The pact will most likely formalize, rather than remake, business among the signatory countries. Its so-called rules of origin will set common standards to determine whether a final product qualifies for duty-free treatment, potentially making it simpler for companies to set up supply chains in several different countries.

While the RCEP lacks significant and needed steps to further liberalization and common regulation in key areas such as services trade, e-commerce, intellectual property protection and the elimination of manufacturing subsidies it is a key advance for the Asian region. As pointed out by Yves Tiberghien (2020) in a just published EastAsiaForum post:

RCEP will advance the acceleration of regional economic integration in Asia, and pushes back on Trump’s strategy of decoupling of US allies from China. While Southeast Asian countries, Japan, South Korea, and Australia may all be wary of China at the moment and seek diversity in their trade relations, they simply cannot sustain their prosperity without stabilisation of trade relations with China. Asia is criss-crossed by ever intensifying value chains, and China’s still an integral part of that. Vietnam and other ASEAN countries are rising as manufacturing hubs, but that’s a process accompanied by increased imports of intermediary goods from China.

But RCEP is also of global significance. The agreement, signed off in the middle of a pandemic and US–China trade war, reminds the world, first, that East Asia countries, unlike the Americas and Europe, have broadly succeeded in controlling COVID-19. That success, across different types of political regime, with a similar respect for science, expertise, and trust in government, was accompanied by general acceptance of mask-wearing and community rules.

Second, it also reminds the world that the biggest trading group in the world economy is doubling down on the rules-based multilateral system. Research by Homi Kharas shows that most of the increase in the global middle class until 2030 will take place in China and Asia.

 

RCEP also embeds the first trilateral agreement between China, South Korea and Japan, itself a huge deal. The common interests of these three countries have over-ridden tense geopolitical relations across the Asia Pacific. RCEP underscores the pragmatic efforts of Japan to balance its strong security stance on the South China Sea and in the East China Sea with stability in the bilateral relationship with China.

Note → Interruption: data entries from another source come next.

phytol salvage pathway

Organisms with evidence: Arabidopsis thaliana col
Source: MetaCyc

Steps:
1. phytol + CTP => H+ + phytyl monophosphate + CDP (EC 2.7.1.182; RXN-7683)
   enzyme: phytol kinase [Arabidopsis thaliana], encoded by VTE5 (At5g04490); located in chloroplast membrane
2. phytyl monophosphate + a nucleoside triphosphate => phytyl diphosphate + a nucleoside diphosphate (EC 2.7.4.-; RXN-7763)
   enzyme: phytyl monophosphate kinase, gene not recorded; activated by UTP, GTP, CTP, ATP

Genes (1): VTE5

Identifier: PWY-5107
Synonyms: phytyl-PP biosynthesis (from phytol); phytyl-diphosphate biosynthesis (from phytol)
Pathway class: Diterpenoid Biosynthesis
Linked pathways: phytyl diphosphate -> vitamin E biosynthesis (tocopherols) -> phylloquinol biosynthesis; phytol -> chlorophyll a degradation I
Expected taxonomic range: Magnoliopsida
References: PMID 16306049

Summary:
General Background

During senescence chlorophyll is degraded by chlorophyllase. This results in the release of large amounts of chlorophyllide and phytol. Although the degradation pathway of chlorophyllide (see chlorophyll a degradation I) has been the subject of a number of studies, the fate of phytol is not so clear. It has been shown that chlorophyll degradation is linked to vitamin E biosynthesis (tocopherols) during senescence, prompting the hypothesis that phytol released from chlorophyll might be channeled into tocopherol synthesis via a salvage pathway [Rise89, Peisker89]. Feeding experiments of Arabidopsis seedlings with radioactive phytol have indeed shown that, besides chlorophyll, free phytol is incorporated into tocopherol and a variety of undefined lipid esters [PMID 16306049]. Moreover, although it is unlikely that large amounts of phytol released from chlorophyll degradation be incorporated into phylloquinone, this compound was nevertheless identified as a product of phytol recycling along with the other lipid esters [PMID 16306049].

Enzymatic steps: Although both enzyme activities required for this pathway (phytol kinase and phytyl-P kinase activities) have been detected in plants, only the enzymes catalyzing the phytol kinase reaction has been isolated: a mutant involved in tocopherol biosynthesis in Arabidopsis (vte5-1) has been shown to be affected in phytyl-P formation. The gene affected by the mutation was subsequently shown to encode a protein with phytol kinase activity when heterologously expressed in Escherichia coli.
MNXR146923: acid--CoA ligase (GDP-forming)

Reaction: GDP (MNXM1103285) + an acyl-CoA (MNXM729253) + phosphate (MNXM9) = GTP (MNXM1103553) + CoA (MNXM727276) + a carboxylate (MNXM739617)
Not balanced or not checked.
Compounds:
- GDP (MNXM1103285; chebi:58189), C10H12N5O11P2, charge -3, SMILES NC1=NC2=C(N=CN2[C@@H]2O[C@H](COP(=O)([O-])OP(=O)([O-])[O-])[C@@H](O)[C@H]2O)C(=O)N1
- an acyl-CoA (MNXM729253; metacycM:ACYL-COA), C22H31N7O17P3S*, charge -4, SMILES [*]C(=O)SCCNC(=O)CCNC(=O)[C@H](O)C(C)(C)COP(=O)([O-])OP(=O)([O-])OC[C@H]1O[C@@H](N2C=NC3=C2N=CN=C3N)[C@H](O)[C@@H]1OP(=O)([O-])[O-]
- phosphate (MNXM9; chebi:43474), HO4P, charge -2, SMILES [H]OP(=O)([O-])[O-]
- GTP (MNXM1103553; chebi:37565), C10H12N5O14P3, charge -4, SMILES NC1=NC2=C(N=CN2[C@@H]2O[C@H](COP(=O)([O-])OP(=O)([O-])OP(=O)([O-])[O-])[C@@H](O)[C@H]2O)C(=O)N1
- CoA (MNXM727276; chebi:57287), C21H32N7O16P3S, charge -4, SMILES CC(C)(COP(=O)([O-])OP(=O)([O-])OC[C@H]1O[C@@H](N2C=NC3=C2N=CN=C3N)[C@H](O)[C@@H]1OP(=O)([O-])[O-])[C@@H](O)C(=O)NCCC(=O)NCCS
- a carboxylate (MNXM739617; metacycM:Carboxylates), CO2*, charge -1, SMILES [*]C(=O)[O-]
EC numbers: 6.2.1.10 (acid--CoA ligase (GDP-forming))

The same reaction in each source database:
- MetaCyc ACID--COA-LIGASE-GDP-FORMING-RXN: a carboxylate + coenzyme A + GTP => an acyl-CoA + GDP + phosphate
STK4 (serine/threonine kinase 4)
Signalling relations curated in SPIKE. Organism: Homo sapiens.

- Downstream: STK4 activates (+) FOXO3 by phosphorylation [Lehtinen 2006, PMID 16751106] [Maiese 2009, PMID 18985696]
- Interacts with: SAV1 (Y2H) [PMID 17145710]; TP53 (IP) [PMID 16713569]; AKT1 [PMID 17932490]; MAP1LC3B [PMID 20562859]; FOXO3 [PMID 16751106]; RASSF1 (Y2H) [PMID 17145710]; MAP1LC3A [PMID 20562859]; MBP (IP) [PMID 16713569]; YWHAG (Y2H) [PMID 17145710]; THAP12 (IP) [PMID 16189514]; RASSF5 (IP) [PMID 16713569]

After the completion of the CPTPP, the EU–Japan partnership, and the US–Japan agreement, this marks the completion of the Abe trade agenda (even though Japan would have preferred India to join RCEP). …

As well, RCEP brings significant institutionalization to Japan’s economic relations with China, including a new chapter on e-commerce (with a ban on data localisation requirements), rules on government procurement, and rules on intellectual property rights that go beyond WTO rules. The same calculations drive Australia’s readiness to sign RCEP in the midst of a bitter, but hopefully short-lived, trade fight with China.

The coming Biden Administration needs to rethink its reluctance to rejoin the CPTPP. If it fails to do this it could be on the outside of growing multilateral economic integration and possibly more.